Pourquoi ? Parce que le droit criminel est devenu beaucoup plus complexe, et les juges sont appelés à rédiger plus de décisions, qui prennent plus de temps. Tout cela est incontestable.

Mais combien plus ? Dans le « rapport Galarneau », qui expose l’accroissement du travail des juges, on est frappé par l’absence à peu près totale de données. Et encore plus de comparaisons chiffrées. Ou d’évaluation de performance.

Pas grave : en janvier 2022, la Cour du Québec décide que dès la rentrée de septembre 2022, le nouveau régime des juges s’applique. Pour tous les juges. Qu’ils fassent des dossiers complexes ou du volume. Allez hop, c’est 1-1 partout et pour tout le monde. Les conséquences se font évidemment sentir !

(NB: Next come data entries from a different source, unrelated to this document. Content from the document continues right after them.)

Reactions with no subsystem in Francisella tularensis subsp. holarctica (strain FTNF002-00 / FTA)
Subsystem of Path2Models BMID000000141737, a genome-scale metabolic model of Francisella tularensis subsp. holarctica (strain FTNF002-00 / FTA). It holds 13 reactions and 20 genes.

- AH2 + fumarate(2-) <-> succinate(2-) + an oxidized electron acceptor in the intracellular. succinate:acceptor oxidoreductase (EC 1.3.99.1), encoded by FTA_1891 or FTA_1892 or FTA_1893 or FTA_1894.
- H2O + prop-2-ynal + NAD(+) <-> 2 H(+) + NADH(2-) + propynoate in the intracellular. 2-Propyn-1-al:NAD+ oxidoreductase (EC 1.2.1.3), encoded by FTA_1064.
- CoA + pyruvate + NAD(+) <-> NADH(2-) + CO(2) + acetyl-CoA(4-) in the intracellular. pyruvate:NAD+ 2-oxidoreductase (CoA-acetylating) (EC 1.2.1.-, 1.2.1.51, 1.2.4.1, 1.8.1.4, 2.3.1.12), encoded by FTA_0328 or FTA_0329 or FTA_0330.
- acetyl-CoA(4-) + Carboxybiotin-carboxyl-carrier protein <-> malonyl-CoA(5-) + Holo-[carboxylase] in the intracellular. Acetyl-CoA:carbon-dioxide ligase (ADP-forming) (EC 6.4.1.2), encoded by FTA_0313 or FTA_1384 or FTA_1677 or FTA_1678.
- ATP + bicarbonate + Holo-[carboxylase] <-> Carboxybiotin-carboxyl-carrier protein + ADP + phosphate in the intracellular. biotin-carboxyl-carrier-protein:carbon-dioxide ligase (ADP-forming) (EC 6.3.4.14), encoded by FTA_1677 or FTA_0313 or FTA_1384 or FTA_1678.
- CoA + 2-oxoglutarate + NAD(+) <-> NADH(2-) + CO(2) + succinyl-CoA(5-) in the intracellular. 2-Oxoglutarate dehydrogenase complex (EC 1.2.1.52, 1.2.4.2, 1.8.1.4, 2.3.1.61), encoded by FTA_0330 or FTA_1889 or FTA_1890.
- 2 H(+) + 2-oxoglutarate + Enzyme N6-(lipoyl)lysine <-> CO(2) + [Dihydrolipoyllysine-residue succinyltransferase] S-succinyldihydrolipoyllysine in the intracellular. 2-oxoglutarate:[dihydrolipoyllysine-residue succinyltransferase]-lipoyllysine 2-oxidoreductase (decarboxylating, acceptor-succinylating) (EC 1.2.4.2), encoded by FTA_0330 or FTA_1889 or FTA_1890.
- pyruvate + 2-Hydroxyethyl-ThPP <-> H(+) + 2-acetyllactate + Thiamine diphosphate in the intracellular. 2-Acetolactate pyruvate-lyase (carboxylating) (EC 2.2.1.6), encoded by FTA_0965.
- 2 H2O + formaldehyde <-> methanol + hydrogen peroxide in the intracellular. methanol:hydrogen-peroxide oxidoreductase (EC 1.11.1.21, 1.11.1.6, 1.11.1.7), encoded by FTA_1588.
- isocitrate(3-) <-> citrate in the intracellular. citrate hydroxymutase (EC 4.2.1.3), encoded by FTA_1878.
- citrate <-> acetate + oxaloacetate in the intracellular. citrate oxaloacetate-lyase (forming acetate from the pro-S carboxymethyl group of citrate) (EC 4.1.3.6), encoded by FTA_1895.
- (2S)-2-isopropylmalate(2-) <-> (2R,3S)-3-isopropylmalate(2-) in the intracellular. 3-isopropylmalate dehydratase (EC 4.2.1.33), encoded by FTA_1999 or FTA_1998.
- glycine + L-tyrosine zwitterion + L-aspartate(1-) + L-lysinium(1+) + L-threonine zwitterion + L-isoleucine zwitterion + L-leucine zwitterion + L-valine zwitterion + L-argininium(1+) + L-asparagine zwitterion + glutamate(1-) + L-glutamine zwitterion + L-proline + L-histidine zwitterion + L-alanine zwitterion + L-serine + L-cysteine zwitterion + L-methionine zwitterion + L-phenylalanine + L-tryptophan zwitterion + AMP + GMP(3-) + CMP + UMP(2-) + dAMP + dGMP(2-) + dCMP(2-) + dTMP + glycogen + ATP -> ADP + phosphate + biomass in the biomass. BIOMASS_REACTION, no gene assigned.

Genes: FTA_1891, FTA_1892, FTA_1893, FTA_1894, FTA_1677, FTA_0313, FTA_1384, FTA_1678, FTA_1064, FTA_0965, FTA_1588, FTA_1878, FTA_0328, FTA_0329, FTA_0330, FTA_1889, FTA_1890, FTA_1895, FTA_1999, FTA_1998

Il s’en trouve pour blâmer le très rigide ministre Simon Jolin-Barrette, et en effet, je ne voudrais pas jouer au Monopoly avec lui.

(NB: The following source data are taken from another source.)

One subsystem of AGORA2 Staphylococcus aureus M0329, a genome-scale metabolic model of Staphylococcus aureus M0329, version 2.01: 8 reactions and 8 genes.

1. L-alanine dehydrogenase, EC 1.4.1.1
   L-alanine + H2O + NAD+ -> H+ + NADH + Ammonium + Pyruvate  (cytosol)
   Genes: 1157022.3.1423.peg or 1157022.3.1692.peg

2. Alanine Racemase, EC 5.1.1.1
   L-alanine <-> D-alanine  (cytosol)
   Genes: 1157022.3.2030.peg

3. D-alanine--D-alanine ligase (EC 6.3.2.4)
   2 D-alanine + ATP -> ADP + D-Alanyl-D-alanine + H+ + phosphate  (cytosol)

4. Argininosuccinate Lyase, EC 4.3.2.1
   N(omega)-(L-Arginino)succinate <-> L-arginine + Fumarate  (cytosol)
   Genes: 1157022.3.1888_25.peg or 1157022.3.831_26.peg

5. Argininosuccinate Synthase, EC 6.3.4.5
   L-aspartate + ATP + L-citrulline -> AMP + N(omega)-(L-Arginino)succinate + H+ + Diphosphate  (cytosol)
   Genes: 1157022.3.832_23.peg

6. Asparagine Synthase (Glutamine-Hydrolysing), EC 6.3.5.4
   L-aspartate + ATP + L-glutamine + H2O -> AMP + L-asparagine + L-glutamate + H+ + Diphosphate  (cytosol)

7. L-Asparagine Amidohydrolase / Cyanoamino Acid Metabolism / Nitrogen Metabolism Ec:3.5.1.1 Ec:3.5.1.38
   L-asparagine + H2O -> L-aspartate + Ammonium  (cytosol)
   Genes: 1157022.3.1461_15.peg

8. Aspartate Transaminase, EC 2.6.1.1
   2-Oxoglutarate + L-aspartate <-> L-glutamate + Oxaloacetate  (cytosol)
   Genes: 1157022.3.1917.peg

Subsystem: Alanine and aspartate metabolism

Mais cette décision, c’est bien celle de la Cour.

Qui plus est, la juge en chef Rondeau prétend que ça ne changera rien aux délais. Il est « hautement spéculatif de prétendre à un risque d’arrêt des procédures en raison du nouveau ratio », selon elle. Parce que les juges étant déjà débordés, ils n’allaient pas vraiment plus vite…

Sérieux ? On siège 25 % de moins et ça n’a aucun impact ? Ou on nous prend pour des idiots, ou vraiment le monde judiciaire a besoin de leçons de maths.

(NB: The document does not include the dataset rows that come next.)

[Biotin biosynthesis, pimeloyl-ACP/CoA => biotin (module M00123, complete in this genome)]
1) Pimeloyl-[acyl-carrier protein] <=> 8-Amino-7-oxononanoate. Pimeloyl-[acyl-carrier protein] + L-Alanine <=> 8-Amino-7-oxononanoate + Acyl-carrier protein + CO2 (R10124, EC 2.3.1.47). Catalysed by 8-amino-7-oxononanoate synthase: FH971_12180.
2) New starting compound: Pimeloyl-CoA <=> 8-Amino-7-oxononanoate. Pimeloyl-CoA + L-Alanine <=> 8-Amino-7-oxononanoate + CoA + CO2 (R03210, EC 2.3.1.47). Catalysed by 8-amino-7-oxononanoate synthase: FH971_12180.
3) 8-Amino-7-oxononanoate <=> 7,8-Diaminononanoate. S-Adenosyl-L-methionine + 8-Amino-7-oxononanoate <=> S-Adenosyl-4-methylthio-2-oxobutanoate + 7,8-Diaminononanoate (R03231, EC 2.6.1.62). Catalysed by adenosylmethionine---8-amino-7-oxononanoate aminotransferase: bioA (FH971_12190).
4) 7,8-Diaminononanoate <=> Dethiobiotin. ATP + 7,8-Diaminononanoate + CO2 <=> ADP + Orthophosphate + Dethiobiotin (R03182, EC 6.3.3.3). Catalysed by dethiobiotin synthetase: bioD (FH971_12170).
5) Dethiobiotin <=> Biotin. Dethiobiotin + Sulfur donor + 2 S-Adenosyl-L-methionine + 2 e- + 2 H+ <=> Biotin + 2 L-Methionine + 2 5'-Deoxyadenosine (R01078, EC 2.8.1.6). Catalysed by biotin synthase: bioB (FH971_12185).

[Molybdenum cofactor biosynthesis, GTP => molybdenum cofactor (module M00880, complete in this genome)]
1) GTP <=> (8S)-3',8-Cyclo-7,8-dihydroguanosine 5'-triphosphate. GTP + S-Adenosyl-L-methionine + Reduced acceptor <=> (8S)-3',8-Cyclo-7,8-dihydroguanosine 5'-triphosphate + 5'-Deoxyadenosine + L-Methionine + Acceptor (R09394, EC 4.1.99.22). Catalysed by GTP 3',8-cyclase: moaA (FH971_19260), moaA (FH971_19785).
2) (8S)-3',8-Cyclo-7,8-dihydroguanosine 5'-triphosphate <=> Precursor Z. (8S)-3',8-Cyclo-7,8-dihydroguanosine 5'-triphosphate + H2O <=> Precursor Z + Diphosphate (R11372, EC 4.6.1.17). Catalysed by cyclic pyranopterin monophosphate synthase: moaC (FH971_19255).
3) Precursor Z <=> Molybdopterin. Precursor Z + 2 Thiocarboxy-[sulfur-carrier protein] <=> Molybdopterin + 2 Sulfur-carrier protein (R09395, EC 2.8.1.12). Catalysed by molybdopterin synthase catalytic subunit: moaE (FH971_19245).
4) Molybdopterin <=> Adenylated molybdopterin. ATP + Molybdopterin <=> Diphosphate + Adenylated molybdopterin (R09726, EC 2.7.7.75). Catalysed by molybdopterin adenylyltransferase: FH971_20045.
5) Adenylated molybdopterin <=> Molybdoenzyme molybdenum cofactor. Adenylated molybdopterin + Molybdate <=> Molybdoenzyme molybdenum cofactor + AMP + H2O (R09735, EC 2.10.1.1). Catalysed by molybdopterin molybdotransferase: FH971_19190, FH971_19780.

[Adenine ribonucleotide biosynthesis, IMP => ADP,ATP (module M00049, complete in this genome)]
1) IMP <=> N6-(1,2-Dicarboxyethyl)-AMP. GTP + IMP + L-Aspartate <=> GDP + Orthophosphate + N6-(1,2-Dicarboxyethyl)-AMP (R01135, EC 6.3.4.4). Catalysed by adenylosuccinate synthase: FH971_17415.
2) N6-(1,2-Dicarboxyethyl)-AMP <=> AMP. N6-(1,2-Dicarboxyethyl)-AMP <=> Fumarate + AMP (R01083, EC 4.3.2.2). Catalysed by adenylosuccinate lyase: purB.
3) AMP <=> ADP. ATP + AMP <=> 2 ADP (R00127, EC 2.7.4.3). Catalysed by adenylate kinase: FH971_07830.
4) ADP <=> ATP. ATP + NDP <=> ADP + Nucleoside triphosphate (R00331, EC 2.7.4.6). Catalysed by nucleoside-diphosphate kinase: FH971_07725.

C’est comme si elle avait elle-même diminué le nombre de juges… pour ensuite en réclamer plus. Et vous me direz que ces gens sont du côté des solutions ? De la justice ?

Le ministre et la juge en chef sont rendus en Cour d’appel sur la question du ratio. La juge en chef va probablement gagner : c’est une question de gestion judiciaire et on ne permettra pas au ministre de s’ingérer là-dedans. La façon brutale avec laquelle la chose a été faite, sans chiffres, sans progression, dans le contexte de crise actuel, n’en est pas moins irresponsable. Et corporatiste.

Mais comme la communication est rompue entre ce ministre et la Cour, rien de bon ne va arriver. Et quand des accusés dans des affaires sérieuses seront libérés, quand on criera au scandale, ils jetteront le blâme sur l’autre. Pas de ma faute !

Mais ils en seront tous responsables.